UEVLD, ENSG00000270607, ENSG00000171714, SVIP, AC006299.1, ANO3, ENSG00000254819, CCDC34, MIR8087, KIF18A, METTL15, ELP4, IMMP1L, EIF3M, PRRG4, QSER1, TCP11L1, AL049629.1, ELF5, ENSG00000255427, LDLRAD3, ACCSL, RPL7AP79, CRY2, LARGE2,
MDK, CHRM4, CSTPP1, AC090589.2, DDB2, MADD, SPI1, RAPSN, PTPMT1, FNBP4, AP000781.1, SSRP1, ZDHHC5, MED19, TMX2, TMX2-CTNND1, FAM111A, FAM111A-DT, LOC100422399, LOC102723575, TCN1, MS4A1, MS4A13, LINC00301, CCDC86-AS1,
TMEM109, TMEM109-DT, ENSG00000256196, VWCE, CPSF7, SDHAF2, ENSG00000256591, LRRC10B, MIR4488, MIR1908, FADS3, RPS2P37, SCGB1D2, ASRGL1, AP003306.2, TUT1, ENSG00000255508, INTS5, CSKMT, ENSG00000255432, C11orf98, UQCC3, BSCL2, POLR2G, TMEM179B,
AP001160.3, STX5, STX5-DT, TEX54, RNU6-45P, FLRT1, AP000721.2, CATSPERZ, AP003774.1, SF1, ENSG00000269038, CDC42BPG, PPP2R5B, SAC3D1, CDCA5, ZFPL1, ZNHIT2, AP003068.3, ENSG00000278952, SYVN1, SPDYC, POLA2, ENSG00000285816, AP000944.6, FAUP4,
MASCRNA, TALAM1, MAP3K11, SIPA1, RNASEH2C, AP5B1, OVOL1, SART1, CST6, PACS1, AP006287.2, YIF1A, CD248, RIN1, AP001107.5, PELI3, BBS1, ZDHHC24, ACTN3, RBM4B, RHOD, KDM2A, AP001885.3, SSH3, AIP,
CDK2AP2, ENSG00000289343, NUDT8, ALDH3B2, TCIRG1, C11orf24, LOC105369363, PPP6R3, GAL, SMIM38, ENSG00000260877, ENSG00000255539, AP003783.1, RNF121, XNDC1N, XNDC1N-ZNF705EP-ALG1L9P, NUMA1, LRRC51, LRTOMT, FOLR1, CLPB, ENSG00000276109, PDE2A, PDE2A-AS1, ENSG00000256347,
P2RY6, ARHGEF17, RELT, RAB6A, AP002770.1, LIPT2, LIPT2-AS1, RPS3, SNORD15A, KLHL35, EMSY, EMSY-DT, AP003119.3, INTS4, ENSG00000288853, NARS2, ENSG00000255063, PRCP, DDIAS, RAB30, RAB30-DT, ANKRD42, ANKRD42-DT, FZD4, CTSC,
LOC101929174, ENSG00000261645, DEUP1, PIWIL4, AMOTL1, ENDOD1, FGFR3P2, ENSG00000255679, ARHGAP42, ARHGAP42-AS1, PGR, ENSG00000282728, CEP126, BIRC3, RPL21P96, PDGFD, POGLUT3, ENSG00000254798, C11orf52, TEX12, TTC12, TTC12-DT, APOA4, ENSG00000235910, PCSK7,
RNF214, FXYD6-AS1, IL10RA, TMPRSS4, MPZL2, ENSG00000280032, UBE4A, ATP5MG, AP001267.1, ENSG00000285827, AP001267.4, AP001267.2, TMEM25, TTC36-AS1, IFT46, RN7SL688P, H2AX, NLRX1, ENSG00000263873, POU2F3, ENSG00000271022, OR8F1P, OR8G2P, OR8G7P, VSIG2,
MSANTD2, MSANTD2-AS1, HYLS1, CDON, ENSG00000288975, FLI1, LOC101929538, KCNJ5, TP53AIP1, AP003500.1, NFRKB, PRDM10, PRDM10-DT, LINC02706, SLC6A13, KDM5A, B4GALNT3, WNK1, LINC00940, FKBP4, ENSG00000256030, AC005865.2, ENSG00000291189, TIGAR, FERRY3,
RAD51AP1, KCNA6-AS1, AC005906.2, CD9, RN7SL391P, TAPBPL, CD27-AS1, ENSG00000255966, ENSG00000269968, NOP2, CHD4, ENSG00000285238, ACRBP, ING4, AC125494.1, MLF2, TPI1, C12orf57, RNU7-1, U47924.2, PTPN6, MIR141, MIR200C, MIR200CHG, LPCAT3,
PHF21A (PHD finger protein 21A)
Homo sapiens, ChIP-Atlas target genes

Method: ChIP-seq peaks within 1 kb of the transcription start site, averaged over public experiments; at most 1,000 genes are listed

Genes ranked by mean peak score (1000):
TDRKH, PWWP2A, RPS6KL1, FARP2, NPAS4, PHF21A, TMEM243, SLC43A2, ICE1, IMPA2, SOWAHC, SEPTIN10, TRIM26, RAB37, ACVR2A, SENP2, RNF187, PMVK, PPP6R1, ZBTB32, FZD1, HMGCR, IQSEC3, CIZ1, HPN,
CCDC88A, MRPL38, BHLHE40, SLC45A4, RAP2A, ZCCHC3, PLEKHM3, TAF4, XKR7, THEM6, RWDD1, ABCC6, GOT1, PIKFYVE, MAP3K3, TP53I3, NOS3, CAPG, CDCA7, INKA2, MTF2, FNBP1L, SPRING1, RNFT2, NRL,
DCAF11, SULT1A4, SULT1A3, COX16, MPND, NBPF1, PEX3, ADAT2, VTA1, NMBR, QTRT2, CCDC191, RBPJ, PNRC1, DCLRE1B, AP4B1, TMED9, STX16, FA2H, DCT, BRD2, F2, F7, SLC7A5, CFAP20,
RABGGTA, MACO1, RAB4B, MTRNR2L2, STAT3, NME1-NME2, NME1, TMEM181, CCNC, MRPS23, MED23, HNRNPD, PABPN1, ARL17B, ARL17A, EMC9, KDM3A, RGMB, HPCAL1, ATP5F1E, MIA2, KIFC1, MTIF2, FUT8, MTRNR2L8,
SF1, STAT1, NDUFS7, WHAMM, RMND1, DCPH1, DBP, UCHL5, RO60, DSP, FBXO21, VSNL1, TATDN3, NSL1, DRG2, CLOCK, RPL27, GPX3, EIF3F, EIPR1, ATAD2, NUF2, SLC33A1, CALM2, CA5A,
FYB2, SF3B6, FAM228B, SLC25A4, ANAPC5, TOR4A, NDUFAF1, MOB4, JUN, PIP4P1, POLR1H, GNE, SEPTIN9, USP1, U2SURP, PIK3R3, GIPC1, INTS12, GSTCD, SLC35A5, ATG3, IRF9, TIGD1, EIF4E2, H4C3,
AP1AR, GTF2H2C_2, SAPCD2, DCAF10, UBE2F, GTF2H2C, GORASP2, MEF2A, EHD4, PKM, NFKBIA, GINS1, PPP1R3C, EPB41L5, IFNAR1, KDM1A, RABGEF1, COPS4, KANSL3, SEMA4G, ANKRD18A, GRN, LAPTM4A, COMMD2, DNAJB5,
OSER1, AJUBA, ZKSCAN2, CFB, ZNF420, LRP12, CRKL, SLC25A36, NUTF2, LRRC75B, CENPT, GPR39, MAPKAPK3, CISH, POLG, PLCXD2, ZNF76, SEC14L5, SLC24A1, INTS14, AGT, CNPY3, CYLD, ZNF410, SSBP1,
MTHFD2L, DYNLT2, ERMARD, POLR3E, DDX18, NEURL2, CTSA, MYH14, MAPK14, IST1, IPO4, PATL1, CYBA, ZSCAN12, PAFAH2, AP3S2, SLC35E2A, NRSN2, PALB2, NOTCH2NLA, DCTN5, AADAT, NOL11, IL7, CDC14B,
CRLS1, PRKCE, MPV17L2, TMEM160, DBI, C2orf76, TPR, ODR4, RBM45, TOP3B, AURKAIP1, EAPP, CCNL1, HEATR5A, TACO1, MEN1, PRMT5, CCNG2, TMEM170A, KPNB1, RRN3, ISOC1, WDR11, CSTF1, AURKA,
TSPYL1, SMARCD2, DSE, ZGPAT, ARFRP1, RNPEP, MOGAT3, HSPE1-MOB4, HSPE1, HSPD1, ZNF286A, GPT, MORN2, DHX57, TOMM40, SRARP, MAD2L1BP, SDR39U1, PDCD6, TAF6, OPA1, NGEF, CNPY4, POLR2J3, HOMEZ,
SLC25A21, EEIG1, SF3A3, METTL9, CPLX2, SEC23A, VKORC1, GBA1, TIMM13, RBM42, RALGAPB, METTL13, ACBD4, RPL32, NDE1, CPPED1, PTPN4, VMAC, NDUFA11, SCAND1, BLOC1S5, MRPL44, POFUT3, PIK3R2, STARD3NL,
SLC25A51, EPC1, MIA3, SNX17, SNRPB, PLXNB1, GTF2H2, EIF2B4, GFER, FOXN2, CCDC107, HYOU1, DENND5B, TRIP4, NOTCH2NLC, ZC3H15, GTF3C3, ZNF576, IRGQ, BAIAP2, HSD17B12, NEK2, LOC100287896, LIPT2, CYREN,
CNEP1R1, LNPEP, IFT38, HIBCH, DCP1A, WASHC2C, ZNF555, KIAA1586, DNAJC19, SURF6, ANKRD36C, NUDT3, PRAME, SNX11, HECTD1, FAM135A, CYCS, HNF1A, HEBP2, TRIM74, PPP2R5A, HMGB1, CX3CL1, MRPL40, HIRA,
DNMT3A, DDIT4, ARRDC4, PPP1R11, ANKRD36, TMEM242, DNAJC22, RRAS, MARCHF7, TOB1, RIOK2, RNF149, CAMSAP2, VPS33A, VCP, WTAP, SOD2, HAAO, AKAP19, STAG1, DDX1, PPIP5K2, GIN1, ASF1B, FMC1-LUC7L2,
FMC1, RPS7, NUDT15, CTDSPL2, PRKAB2, CHD1L, TSLIG3B, EPRS1, TMA16, WWP1, PANK1, TOX4, TF, SAC3D1, RBBP5, RAB2B, MED30, KCTD5, STX12, CNPY2, C2CD5, ANKRD40, FAM76B, COPS8, CEP57,
RPS29, SH3D19, PHF1, CCAR2, TMEM9, DTD2, G6PC3, POM121, SLC7A6, SARDH, ABT1, REXO4, TRMT6, MCM8, WASHC5, PAN2, NSMCE2, CAPRIN2, UGGT1, NDUFAF5, MVD, ESF1, EIF1AD, CHD8, BANF1,
GSTA4, EEF2K, CD99, TRMT2A, RANBP1, FITM2, CGRRF1, NSFL1C, IBTK, RAB5IF, NUP153, LSM2, ZMPSTE24, RMDN2, ESCO2, KLHL20, COX20, TCAF1, DHX8, MYH7B, GSS, WDPCP, MITD1, MDH1, FH,
NIP7, COG8, SIRT4, PCNA, CDS2, PPP5D1P, LAMP1, CALM3, PHF5A, PDIA4, CASC3, ACO2, USPL1, UCP2, UBB, INTS5, GOLPH3L, TTC21B, ABHD16A, KIF1B, ETFA, CTDP1, TAF3, TCIRG1, SRF,
FBXO33, SZT2, PPIL3, NIF3L1, MED8, GPCPD1, SNX5, NSUN3, MGME1, HSPA1B, DHFR2, FADS2, FADS1, GSDMD, CNOT1, MXD1, FOXJ3, ECI1, RBL1, NEURL4, MZT2A, CREBL2, ZSCAN31, PSMF1, ETFDH,
CUEDC1, C4orf46, C5orf34, COQ10B, TBC1D19, HEY2, ZNF337, JMJD1C, DPF3, AGMAT, TMEM98, LYSET, MON1A, MOAP1, RNF43, UBE2Q1, AMBP, C17orf75, SLC35D1, KATNA1, H4C12, SUPT7L, SLC4A1AP, KLHDC10, MIXL1,
TPRKB, AP5S1, CMTR1, C3orf86P, WNK4, USP32, GTF2H5, TBCCD1, DNAJB11, CTNNBL1, PRELID2, ITGAV, FASTKD1, SCP2, TENT5B, SERTAD1, NUP54, ZNF25, TGIF1, SLC39A3, MTX2, CRYM, ARHGEF12, SRFBP1, MMP15,
ZNF335, CAST, ALKBH7, ADRM1, TIMM10, EIF2B3, ARL6IP1, TUT1, SMIM12, EPB41, NAPG, BMF, AHCY, PCYT2, SLC41A3, HERPUD1, ATF4, MAFG, CHAC2, LRRC37A3, STX18, PKP4, TSLIG3A, AARS2, PNPO,
CCL20, AFTPH, SMIM14, PCBD1, C3, ALG9, ZNF425, ZNF398, TTI2, H4C4, PPP1R3E, ACOT6, ZBED11, ZSCAN16, ZER1, FAABTP, OSGEPL1, MTFR2, ITFG2, TRMO, TNFRSF10B, NOP16, HIGD2A, TCHP, SLC35A3,
PPP2R1A, ATAD2B, NANOS1, RASSF4, PLIN2, FRA10AC1, FGD4, CRB1, NHSL1, MFF, CCDC59, PRICKLE4, FRS3, SLX9, CES1, SH2B1, PET117, PCTP, KAT14, BRMS1L, RRP9, PARP3, DDX41, LCAT, CRELD1,
CPOX, TINAGL1, CCNT1, SCARB1, RHOT2, FAM177A1, COMMD4, ZNF292, ZBTB45, JAML, PLS1, ACSL3, ABCB10, COMT, AGXT, TNPO1, BMS1, HIP1, DDT, HYKK, ZNF184, PGD, C6orf89, WDR74, MTMR12,
HSP90AB1, TUBGCP5, DNAJC25-GNG10, DNAJC25, VASN, IFT56, SOS1, ASB6, ACOT7, ZNF860, OSBPL10, RAD54L2, PARK7, HNRNPLL, PRTG, MRPL17, APOM, SLC26A1, CYP2R1, S100A16, AAR2, RIOK1, DDX5, CAGE1, TMT1B,
ETV4, CHCHD5, ZNF391, WDR25, WARS1, MRPL58, IDH3B, EPS8L2, DEAF1, TPM1, SLC51B, IFFO1, CDK5RAP1, CBLL1, TRIM37, NUP107, LAMTOR5, DSTYK, RETSAT, PLOD2, FAM117B, DHX16, ZNF567, DPY19L4, ZNF740,
TRIB1, CSAD, AKAP1, YTHDF2, SKA2, PRR11, HAGH, FAM86B1, FAHD1, HIGD2B, DGCR6L, COPS7B, BBS4, MFAP3, FAM114A2, UBA52, SLC26A6, GPHN, IL1RN, ESCO1, VPS26C, TRIM15, TADA2B, PUS10, PEX13,
CFAP184, MRPL16, FDXR, EXOC2, BBS12, VEGFA, TJAP1, NOTCH2NLB, GORAB, STXBP6, SPHK2, SCO1, RPL18, MST1, MNAT1, FGA, F10, ADPRM, FOSL2, ASXL1, VPS72, RPL37, SUSD2, OSGEP, MAP3K2,
IL11RA, G2E3, CD274, APEX1, ZKSCAN8, WBP2, DZIP3, CIP2A, RNASEH1, TMPRSS6, TMEM230, TDP2, HAX1, ACOT13, PDCL3, CLN5, ZNG1B, SACK1D, TIGAR, ICAM1, IVD, MAZ, LTBR, HDDC2, ATP7B,
ALG11, RPGRIP1L, HNRNPR, FTO, DCBLD2, CYP51A1, CDC73, ZBTB38, UBFD1, TIMM44, NUP214, EARS2, CHGB, ANXA4, PSMA6, MAF, ACAD9, GAMT, CEP120, WWOX, USP30, STARD4, SIRT6, ANKRD24, TSSC4,
PTPN18, MRPL39, MAVS, BIRC6, TOB2, MAN2C1, ZNF232, CYP20A1, AP1G2, NACA, ACBD5, TMEM14B, TBCC, BICRAL, PCK1, OSMR, NR0B2, BCAR3, ZNF687, PTGR2, KHSRP, DCLRE1C, ZSWIM7, TTC19, TMEM41A,
SARS1, NABP2, C2, RBSN, ISG20, SDHAF3, NCOA5, ARHGEF1, ZNF165, SPNS1, ALDOA, UQCRQ, ERLN, PREPL, NOL7, ITGB3BP, GDF9, EFCAB7, CAMKMT, C14orf119, ACIN1, RSAD1, RPS15, TMX3, TBPL1,
TANGO2, CCDC102B, ARVCF, PLK3, FAM227B, DTWD1, ZNF846, RPS3A, ACY1, TK1, RHOT1, LDAH, CTNNB1, YWHAQ, SPTLC2, SMG8, TRAPPC9, PSMD9, NEU1, HPD, PRNP, GOSR2, RUNX1, HNRNPF, VGF,
PARP2, PARL, NR1D1, EDEM2, NT5DC1, MICB, M6PR, KLRG1, ALS2, WDR36, SACM1L, RAP1GAP, CENPF, NOP9, EFTUD2, DHRS1, DNAAF19, ANKAR, UBXN6, NEU4, ID1, DHRS4, MPHOSPH6, USP42, LZTR1,
TOR3A, SRSF11, RPL23A, PHKG2, LRRC40, AOC3, TXNDC11, GINS3, ATP5MC2, ASGR2, ZNF23, TMEM106B, SMIM26, NKAP, FANCL, TMEM14A, PSMB5, PKLR, LOC110384692, HUS1, C4B_2, C4B, C4A, ZFP36L2, SMIM29,
VARS1, TIGD6, NGDN, HMGXB3, H4C11, GTF2H4, USP37, UBALD2, PERCC1, ING5, IGDCC3, FOXA2, CNOT9, ALDH4A1, TRIM44, PPP4R3B, ATXN2L, TRIM50, SMPDL3A, SLC2A6, POLDIP3, OGFR, MKRN2, DEPDC1, RBM22,
HNMT, GGCT, EEF1AKMT2, ASPH, TEFM, SLC30A6, MSANTD2, LUC7L2, LARP1, ADAM17, ZNF219, SLC16A3, PPIL1, BARD1, ARRB1, ZNF862, TAP1, SPAG16, SMIM15, SLC25A13, PSMB9, ZNF397, RAB17, CWC25, EIF4A3,
ARIH1, ALG10B, AIG1, TOR1AIP1, GCFC2, ZFYVE19, RTTN, DNAJC17, LMNB1, E2F6, PRRT1B, NCOA3, BABAM1, TRPC4AP, SMG1, SAMD10, RETREG2, GPR160, CNPPD1, CHD6, UTP3, SLX1B, SLX1A, NFAT5, MBTPS1
Organism: Caenorhabditis elegans
Source: Gene Ontology annotations
Aspect: molecular function
Evidence codes: IBA biological aspect of ancestor

Genes annotated directly (1):
- T26C12.1 (2-hydroxyacyl-CoA lyase 2): enables, IBA

GO term: acetolactate synthase activity
Catalysis of the reaction: H+ + 2 pyruvate = (2S)-2-acetolactate + CO2. Can also convert 2-oxobutanoate and pyruvate to (S)-2-ethyl-2-hydroxy-3-oxobutanoate.
Identifier: GO:0003984
Parent terms: is a transketolase or transaldolase activity
DRC2, HOXA4, ZC3H4, KPNA5, ZFP36L2, POM121L2, GABPB1, CYP4V2, CNPY4, PRLR, BCAT1, ZNF638, CLDND2, ZSCAN32, DGKA, MINDY2, DNAJC2, CYTH1, VAPA, ZCCHC9, ELP3, RABEP1, ZMYND8, SEZ6L2, AHSA2P,
NCAPG2, LDLR, LUC7L3, ECH1, CRLS1, CITED2, RBPJ, NOL9, PPP1R3F, VRK1, SFT2D2, RFXANK, CES3, PIGG, CEP120, CNIH4, ZNF426, RBM8A, ZNF572, CMTM8, ZNF79, NCOA3, PAXBP1, MINK1, ALG10,
RFNG, PHIP, NECAB3, THBS4, ASDURF, KIAA1549, CCZ1, RNF216, HSBP1L1, PTRH2, OTUD4, CD300LG, MYO7A, CCDC78, SUZ12, ANO8, FUT8, TAB2, AKAP9, CLTC, IDH3B, PPP4R3B, ARHGEF11, RECQL4, SLC33A1,
SVOP, DIAPH1, VIP, DET1, ATP6V1G2-DDX39B, GOLGA3, AKIRIN2, SLC39A10, FKTN, RPL19, PIP5KL1, RFC1, TNPO3, PBK, C19orf73, TMEM183A, COASY, TAB3, NUP214, EXOC3L4, SRSF6, KPNB1, ACSL4, TSHR, HSBP1,
TAF10, GET4, COG4, SPPL2B, CHTOP, LTN1, RMND1, ZSCAN12, SDHAF3, FAM117B, BROX, GCLM, PPP1R12C, RAD51C, B3GAT3, SYNGR2, SLC35E2B, COX16, STAP2, CNOT10, GGT1, RPS16, TAP2, EHBP1, ZNF217,
TAB1, CAPG, FAM8A1, BRWD1, OSBPL6, CFAP36, NET1, DAB2, TMEM106C, KLF10, DHX32, ARMC10, RPL26, MTFR1L, ARHGEF37, NAB1, MED4, SNRNP27, TMC7, INTS4, CATIP, HINT1, OLFM1, ABHD6, ALAS1,
DCLRE1B, YTHDF3, ATAD3B, GSTK1, KCMF1, KRT18, MBD5, HGS, PRKD3, SRSF11, LRP10, BLOC1S5, CWF19L1, GTPBP8, ASXL2, GLCCI1, PRNP, GDPD2, ATXN2, CDK13, UMAD1, CASZ1, ZNF382, KRT10-AS1, YPEL2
* * * * * * *
Only one stretch of the records above is wanted: the lines between the one holding "Source: Gene Ontology annotations" and the one holding "Parent terms: is", inclusive, reproduced exactly.

• ANSWER FOR THE TASK:
Source: Gene Ontology annotations
Aspect: molecular function
Evidence codes: IBA biological aspect of ancestor

Genes annotated directly (1):
- T26C12.1 (2-hydroxyacyl-CoA lyase 2): enables, IBA

GO term: acetolactate synthase activity
Catalysis of the reaction: H+ + 2 pyruvate = (2S)-2-acetolactate + CO2. Can also convert 2-oxobutanoate and pyruvate to (S)-2-ethyl-2-hydroxy-3-oxobutanoate.
Identifier: GO:0003984
Parent terms: is a transketolase or transaldolase activity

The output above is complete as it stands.